## PROBLEM DETAILS:
Reproduce each line of the entries that carries "ribosome".

[Start of Attachment]

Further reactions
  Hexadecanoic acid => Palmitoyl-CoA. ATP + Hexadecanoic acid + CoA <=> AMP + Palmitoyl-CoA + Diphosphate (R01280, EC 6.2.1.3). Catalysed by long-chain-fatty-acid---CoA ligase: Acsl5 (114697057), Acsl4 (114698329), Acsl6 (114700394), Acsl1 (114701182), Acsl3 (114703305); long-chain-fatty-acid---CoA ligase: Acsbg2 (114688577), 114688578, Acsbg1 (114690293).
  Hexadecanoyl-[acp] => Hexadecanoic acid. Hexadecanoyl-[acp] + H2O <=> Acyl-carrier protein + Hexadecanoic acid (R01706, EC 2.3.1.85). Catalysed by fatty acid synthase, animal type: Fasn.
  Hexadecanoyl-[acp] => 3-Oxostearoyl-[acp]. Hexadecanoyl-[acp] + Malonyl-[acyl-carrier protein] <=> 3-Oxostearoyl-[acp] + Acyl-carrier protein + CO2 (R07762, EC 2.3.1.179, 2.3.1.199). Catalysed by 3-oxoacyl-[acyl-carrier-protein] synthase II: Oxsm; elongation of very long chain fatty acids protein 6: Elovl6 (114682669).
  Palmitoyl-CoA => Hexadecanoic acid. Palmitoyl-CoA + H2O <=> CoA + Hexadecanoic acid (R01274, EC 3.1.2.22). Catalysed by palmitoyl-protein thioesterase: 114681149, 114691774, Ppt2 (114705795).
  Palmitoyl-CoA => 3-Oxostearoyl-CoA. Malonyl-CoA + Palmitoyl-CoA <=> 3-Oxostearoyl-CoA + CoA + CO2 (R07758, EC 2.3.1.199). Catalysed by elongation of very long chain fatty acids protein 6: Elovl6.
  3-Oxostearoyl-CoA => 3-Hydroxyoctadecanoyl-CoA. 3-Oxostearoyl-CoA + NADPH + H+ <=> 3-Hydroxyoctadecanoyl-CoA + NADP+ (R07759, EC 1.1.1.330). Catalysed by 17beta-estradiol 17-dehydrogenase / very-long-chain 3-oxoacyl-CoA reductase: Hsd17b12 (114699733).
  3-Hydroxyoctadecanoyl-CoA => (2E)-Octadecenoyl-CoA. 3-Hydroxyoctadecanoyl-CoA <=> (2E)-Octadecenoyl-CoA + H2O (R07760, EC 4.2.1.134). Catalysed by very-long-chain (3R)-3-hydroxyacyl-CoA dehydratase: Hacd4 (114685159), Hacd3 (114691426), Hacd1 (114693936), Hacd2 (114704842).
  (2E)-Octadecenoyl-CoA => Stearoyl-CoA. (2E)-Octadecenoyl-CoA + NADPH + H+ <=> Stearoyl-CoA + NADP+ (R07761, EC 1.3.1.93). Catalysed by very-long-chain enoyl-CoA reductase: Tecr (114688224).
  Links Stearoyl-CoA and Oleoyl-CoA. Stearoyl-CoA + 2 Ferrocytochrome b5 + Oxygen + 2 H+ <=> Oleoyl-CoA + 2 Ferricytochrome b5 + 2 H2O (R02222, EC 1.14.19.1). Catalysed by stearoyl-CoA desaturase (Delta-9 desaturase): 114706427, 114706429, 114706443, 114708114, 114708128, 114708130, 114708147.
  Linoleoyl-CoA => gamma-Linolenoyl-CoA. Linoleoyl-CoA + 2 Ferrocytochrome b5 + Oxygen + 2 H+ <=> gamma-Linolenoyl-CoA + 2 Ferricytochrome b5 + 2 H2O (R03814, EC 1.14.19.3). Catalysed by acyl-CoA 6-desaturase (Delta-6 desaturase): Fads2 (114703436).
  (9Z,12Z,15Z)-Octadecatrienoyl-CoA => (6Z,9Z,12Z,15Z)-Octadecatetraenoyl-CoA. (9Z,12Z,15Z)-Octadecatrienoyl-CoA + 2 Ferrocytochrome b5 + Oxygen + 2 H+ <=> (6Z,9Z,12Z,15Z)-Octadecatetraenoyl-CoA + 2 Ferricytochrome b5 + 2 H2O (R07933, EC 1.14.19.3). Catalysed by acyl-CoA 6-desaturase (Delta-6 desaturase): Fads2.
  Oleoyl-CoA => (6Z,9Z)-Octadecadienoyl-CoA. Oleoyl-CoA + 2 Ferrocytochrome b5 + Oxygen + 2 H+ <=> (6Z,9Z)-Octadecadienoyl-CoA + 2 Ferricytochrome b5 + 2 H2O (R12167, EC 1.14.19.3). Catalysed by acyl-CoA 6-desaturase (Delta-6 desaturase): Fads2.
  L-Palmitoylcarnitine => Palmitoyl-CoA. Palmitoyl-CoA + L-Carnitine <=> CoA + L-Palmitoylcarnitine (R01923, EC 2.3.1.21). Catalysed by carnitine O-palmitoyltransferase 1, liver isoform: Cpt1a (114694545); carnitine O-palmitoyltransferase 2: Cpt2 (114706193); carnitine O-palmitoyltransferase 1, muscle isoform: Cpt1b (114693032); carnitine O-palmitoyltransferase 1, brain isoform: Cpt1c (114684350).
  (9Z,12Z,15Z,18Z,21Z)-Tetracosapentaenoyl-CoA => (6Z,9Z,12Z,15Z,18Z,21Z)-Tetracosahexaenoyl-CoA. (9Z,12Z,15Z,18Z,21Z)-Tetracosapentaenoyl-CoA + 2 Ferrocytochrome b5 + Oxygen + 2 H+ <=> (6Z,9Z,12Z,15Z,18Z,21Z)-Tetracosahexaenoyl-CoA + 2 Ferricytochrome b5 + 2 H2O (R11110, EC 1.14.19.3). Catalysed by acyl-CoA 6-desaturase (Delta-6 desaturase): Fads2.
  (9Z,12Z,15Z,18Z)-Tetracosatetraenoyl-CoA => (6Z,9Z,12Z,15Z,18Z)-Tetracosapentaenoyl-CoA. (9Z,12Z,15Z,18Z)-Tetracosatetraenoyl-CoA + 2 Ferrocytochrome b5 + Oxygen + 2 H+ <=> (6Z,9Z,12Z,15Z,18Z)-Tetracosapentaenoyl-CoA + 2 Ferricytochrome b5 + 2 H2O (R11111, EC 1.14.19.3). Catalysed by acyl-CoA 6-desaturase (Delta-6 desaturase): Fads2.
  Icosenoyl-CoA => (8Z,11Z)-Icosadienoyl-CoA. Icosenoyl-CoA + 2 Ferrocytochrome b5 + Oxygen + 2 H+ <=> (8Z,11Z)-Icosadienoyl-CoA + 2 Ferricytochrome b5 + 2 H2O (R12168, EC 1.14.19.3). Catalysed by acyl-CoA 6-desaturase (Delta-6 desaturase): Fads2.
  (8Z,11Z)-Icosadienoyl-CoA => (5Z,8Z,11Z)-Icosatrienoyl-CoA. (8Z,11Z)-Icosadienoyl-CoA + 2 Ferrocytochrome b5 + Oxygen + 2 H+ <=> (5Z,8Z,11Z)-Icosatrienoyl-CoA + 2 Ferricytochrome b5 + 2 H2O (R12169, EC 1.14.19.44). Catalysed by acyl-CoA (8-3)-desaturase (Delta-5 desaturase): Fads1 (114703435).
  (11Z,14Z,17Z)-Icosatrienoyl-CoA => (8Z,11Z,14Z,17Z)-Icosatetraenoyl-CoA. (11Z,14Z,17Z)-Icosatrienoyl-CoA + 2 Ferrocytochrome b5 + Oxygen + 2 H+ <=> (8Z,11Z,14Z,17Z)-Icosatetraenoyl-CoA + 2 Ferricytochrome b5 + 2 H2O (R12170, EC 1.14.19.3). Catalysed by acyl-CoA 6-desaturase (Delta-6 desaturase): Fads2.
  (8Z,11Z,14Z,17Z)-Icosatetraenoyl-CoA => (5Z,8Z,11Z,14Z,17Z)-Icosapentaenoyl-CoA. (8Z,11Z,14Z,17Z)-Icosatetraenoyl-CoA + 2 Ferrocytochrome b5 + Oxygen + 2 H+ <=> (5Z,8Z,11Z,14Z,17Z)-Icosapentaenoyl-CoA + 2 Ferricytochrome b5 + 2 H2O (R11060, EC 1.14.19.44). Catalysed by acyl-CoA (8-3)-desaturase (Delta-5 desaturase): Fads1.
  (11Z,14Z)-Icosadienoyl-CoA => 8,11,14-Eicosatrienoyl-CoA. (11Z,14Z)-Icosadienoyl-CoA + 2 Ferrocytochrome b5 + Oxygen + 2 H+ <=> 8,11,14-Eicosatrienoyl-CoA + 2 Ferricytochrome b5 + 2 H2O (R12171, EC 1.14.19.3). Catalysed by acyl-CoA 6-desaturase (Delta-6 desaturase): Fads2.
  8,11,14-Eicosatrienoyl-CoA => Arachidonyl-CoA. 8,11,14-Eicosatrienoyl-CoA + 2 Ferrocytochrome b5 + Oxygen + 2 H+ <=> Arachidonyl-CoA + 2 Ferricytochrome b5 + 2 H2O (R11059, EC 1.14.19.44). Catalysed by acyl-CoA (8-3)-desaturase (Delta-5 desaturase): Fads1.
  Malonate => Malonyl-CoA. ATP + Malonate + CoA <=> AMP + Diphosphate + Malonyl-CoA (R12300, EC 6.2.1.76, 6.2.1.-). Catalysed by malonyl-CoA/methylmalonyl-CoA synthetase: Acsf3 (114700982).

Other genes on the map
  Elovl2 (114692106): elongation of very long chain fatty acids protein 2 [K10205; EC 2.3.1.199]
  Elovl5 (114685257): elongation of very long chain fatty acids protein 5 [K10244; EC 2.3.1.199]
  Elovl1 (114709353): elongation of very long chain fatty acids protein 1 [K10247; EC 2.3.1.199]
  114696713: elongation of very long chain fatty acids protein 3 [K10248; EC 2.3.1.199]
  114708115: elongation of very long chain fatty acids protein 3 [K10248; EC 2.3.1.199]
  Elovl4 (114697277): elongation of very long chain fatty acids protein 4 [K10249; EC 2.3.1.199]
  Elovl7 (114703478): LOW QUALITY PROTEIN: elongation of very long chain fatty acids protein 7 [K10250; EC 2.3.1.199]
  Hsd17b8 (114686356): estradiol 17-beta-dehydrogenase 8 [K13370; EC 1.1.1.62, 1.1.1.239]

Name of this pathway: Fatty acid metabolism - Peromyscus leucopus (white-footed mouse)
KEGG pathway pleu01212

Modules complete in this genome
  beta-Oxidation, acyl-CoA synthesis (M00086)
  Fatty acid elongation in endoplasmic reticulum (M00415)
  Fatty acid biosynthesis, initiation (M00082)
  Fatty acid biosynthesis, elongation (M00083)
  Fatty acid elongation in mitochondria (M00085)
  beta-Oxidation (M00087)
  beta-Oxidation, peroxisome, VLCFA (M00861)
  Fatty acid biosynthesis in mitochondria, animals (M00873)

[End of Attachment]
[Start of Attachment]

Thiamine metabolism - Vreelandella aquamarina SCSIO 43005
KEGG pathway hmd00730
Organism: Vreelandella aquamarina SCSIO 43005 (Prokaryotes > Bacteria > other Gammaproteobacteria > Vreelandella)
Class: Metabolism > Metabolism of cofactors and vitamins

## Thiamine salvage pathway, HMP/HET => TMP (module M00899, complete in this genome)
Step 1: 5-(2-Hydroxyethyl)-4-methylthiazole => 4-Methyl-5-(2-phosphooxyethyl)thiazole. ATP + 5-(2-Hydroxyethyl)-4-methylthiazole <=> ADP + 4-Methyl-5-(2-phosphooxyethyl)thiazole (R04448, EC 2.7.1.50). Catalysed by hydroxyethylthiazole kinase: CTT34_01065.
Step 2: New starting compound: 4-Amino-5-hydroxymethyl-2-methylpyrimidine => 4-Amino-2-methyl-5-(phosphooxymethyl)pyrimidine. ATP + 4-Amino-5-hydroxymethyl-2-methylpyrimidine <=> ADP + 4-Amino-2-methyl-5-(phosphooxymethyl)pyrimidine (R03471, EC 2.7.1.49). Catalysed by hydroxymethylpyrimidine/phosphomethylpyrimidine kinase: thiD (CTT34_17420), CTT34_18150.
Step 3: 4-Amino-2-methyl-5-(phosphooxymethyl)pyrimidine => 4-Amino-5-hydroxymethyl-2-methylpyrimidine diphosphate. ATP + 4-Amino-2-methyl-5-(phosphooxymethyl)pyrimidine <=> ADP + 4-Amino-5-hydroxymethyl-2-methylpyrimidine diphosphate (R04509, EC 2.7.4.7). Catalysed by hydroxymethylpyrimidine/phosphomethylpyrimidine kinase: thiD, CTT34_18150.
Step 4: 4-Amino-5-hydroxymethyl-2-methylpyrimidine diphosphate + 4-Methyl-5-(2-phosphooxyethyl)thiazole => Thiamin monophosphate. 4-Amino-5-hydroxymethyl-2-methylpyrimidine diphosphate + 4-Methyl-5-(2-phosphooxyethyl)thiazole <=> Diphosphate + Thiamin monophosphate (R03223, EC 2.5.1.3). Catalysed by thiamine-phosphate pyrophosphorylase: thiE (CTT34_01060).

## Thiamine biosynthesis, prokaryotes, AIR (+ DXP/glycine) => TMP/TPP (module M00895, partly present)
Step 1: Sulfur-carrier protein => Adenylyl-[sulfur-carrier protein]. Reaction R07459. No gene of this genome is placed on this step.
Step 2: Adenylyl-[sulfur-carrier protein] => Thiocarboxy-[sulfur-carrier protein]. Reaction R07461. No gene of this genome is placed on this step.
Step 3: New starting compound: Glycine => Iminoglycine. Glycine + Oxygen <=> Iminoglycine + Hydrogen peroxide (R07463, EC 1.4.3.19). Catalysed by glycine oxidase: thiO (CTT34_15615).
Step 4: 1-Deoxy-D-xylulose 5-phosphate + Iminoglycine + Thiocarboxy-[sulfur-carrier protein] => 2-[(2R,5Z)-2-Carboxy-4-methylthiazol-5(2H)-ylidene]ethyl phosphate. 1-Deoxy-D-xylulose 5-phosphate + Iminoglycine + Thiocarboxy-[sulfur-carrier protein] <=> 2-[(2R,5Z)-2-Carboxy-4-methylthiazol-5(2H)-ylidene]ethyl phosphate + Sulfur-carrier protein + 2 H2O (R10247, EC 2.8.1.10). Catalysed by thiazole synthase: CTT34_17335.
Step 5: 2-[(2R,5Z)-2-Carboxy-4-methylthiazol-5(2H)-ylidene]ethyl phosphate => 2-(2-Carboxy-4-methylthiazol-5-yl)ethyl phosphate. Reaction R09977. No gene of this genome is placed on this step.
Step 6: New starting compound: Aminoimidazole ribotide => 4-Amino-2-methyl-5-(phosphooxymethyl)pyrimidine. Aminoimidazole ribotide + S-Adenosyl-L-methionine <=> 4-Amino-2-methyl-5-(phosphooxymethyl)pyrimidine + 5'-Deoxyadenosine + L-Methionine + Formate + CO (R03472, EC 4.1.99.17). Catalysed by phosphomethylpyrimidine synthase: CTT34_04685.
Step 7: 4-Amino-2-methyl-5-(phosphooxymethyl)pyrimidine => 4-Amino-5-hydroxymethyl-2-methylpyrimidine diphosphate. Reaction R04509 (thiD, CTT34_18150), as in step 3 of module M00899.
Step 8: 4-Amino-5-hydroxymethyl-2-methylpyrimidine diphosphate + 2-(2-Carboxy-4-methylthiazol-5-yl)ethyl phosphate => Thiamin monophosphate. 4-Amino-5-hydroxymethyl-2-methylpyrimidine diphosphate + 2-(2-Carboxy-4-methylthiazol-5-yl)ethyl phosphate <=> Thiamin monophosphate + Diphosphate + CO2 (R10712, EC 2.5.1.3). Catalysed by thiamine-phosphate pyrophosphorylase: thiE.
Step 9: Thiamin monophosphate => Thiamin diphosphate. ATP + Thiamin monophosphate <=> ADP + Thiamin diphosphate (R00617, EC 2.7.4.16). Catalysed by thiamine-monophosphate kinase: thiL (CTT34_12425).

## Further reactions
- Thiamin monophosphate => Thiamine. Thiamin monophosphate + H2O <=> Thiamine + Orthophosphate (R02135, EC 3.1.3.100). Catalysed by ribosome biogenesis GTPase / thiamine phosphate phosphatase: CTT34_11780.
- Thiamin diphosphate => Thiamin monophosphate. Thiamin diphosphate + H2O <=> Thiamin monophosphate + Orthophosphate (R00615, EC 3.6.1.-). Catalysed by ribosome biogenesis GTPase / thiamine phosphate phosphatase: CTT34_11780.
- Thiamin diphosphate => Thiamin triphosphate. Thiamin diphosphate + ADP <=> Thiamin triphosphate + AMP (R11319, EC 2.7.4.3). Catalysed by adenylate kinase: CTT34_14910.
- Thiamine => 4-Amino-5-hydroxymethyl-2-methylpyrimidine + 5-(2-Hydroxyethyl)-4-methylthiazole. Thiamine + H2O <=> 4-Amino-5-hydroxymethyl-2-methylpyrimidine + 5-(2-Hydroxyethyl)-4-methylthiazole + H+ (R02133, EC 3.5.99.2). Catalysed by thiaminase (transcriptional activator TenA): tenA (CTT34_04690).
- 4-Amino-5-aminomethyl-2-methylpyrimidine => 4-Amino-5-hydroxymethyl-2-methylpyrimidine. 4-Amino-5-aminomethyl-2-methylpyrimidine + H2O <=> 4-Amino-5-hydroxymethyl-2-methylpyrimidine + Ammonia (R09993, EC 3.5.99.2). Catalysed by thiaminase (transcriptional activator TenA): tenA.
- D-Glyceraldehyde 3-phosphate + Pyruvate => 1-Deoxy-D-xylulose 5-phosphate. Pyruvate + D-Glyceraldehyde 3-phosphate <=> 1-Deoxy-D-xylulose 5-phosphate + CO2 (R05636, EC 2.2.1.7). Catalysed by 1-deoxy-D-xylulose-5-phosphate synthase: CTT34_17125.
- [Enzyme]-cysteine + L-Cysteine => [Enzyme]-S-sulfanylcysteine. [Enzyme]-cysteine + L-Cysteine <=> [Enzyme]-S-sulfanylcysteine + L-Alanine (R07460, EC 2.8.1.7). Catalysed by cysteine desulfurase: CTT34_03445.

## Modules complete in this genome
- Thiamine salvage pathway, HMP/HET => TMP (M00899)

[End of Attachment]

## EXERCISE RESULT:
- Thiamin monophosphate => Thiamine. Thiamin monophosphate + H2O <=> Thiamine + Orthophosphate (R02135, EC 3.1.3.100). Catalysed by ribosome biogenesis GTPase / thiamine phosphate phosphatase: CTT34_11780.
- Thiamin diphosphate => Thiamin monophosphate. Thiamin diphosphate + H2O <=> Thiamin monophosphate + Orthophosphate (R00615, EC 3.6.1.-). Catalysed by ribosome biogenesis GTPase / thiamine phosphate phosphatase: CTT34_11780.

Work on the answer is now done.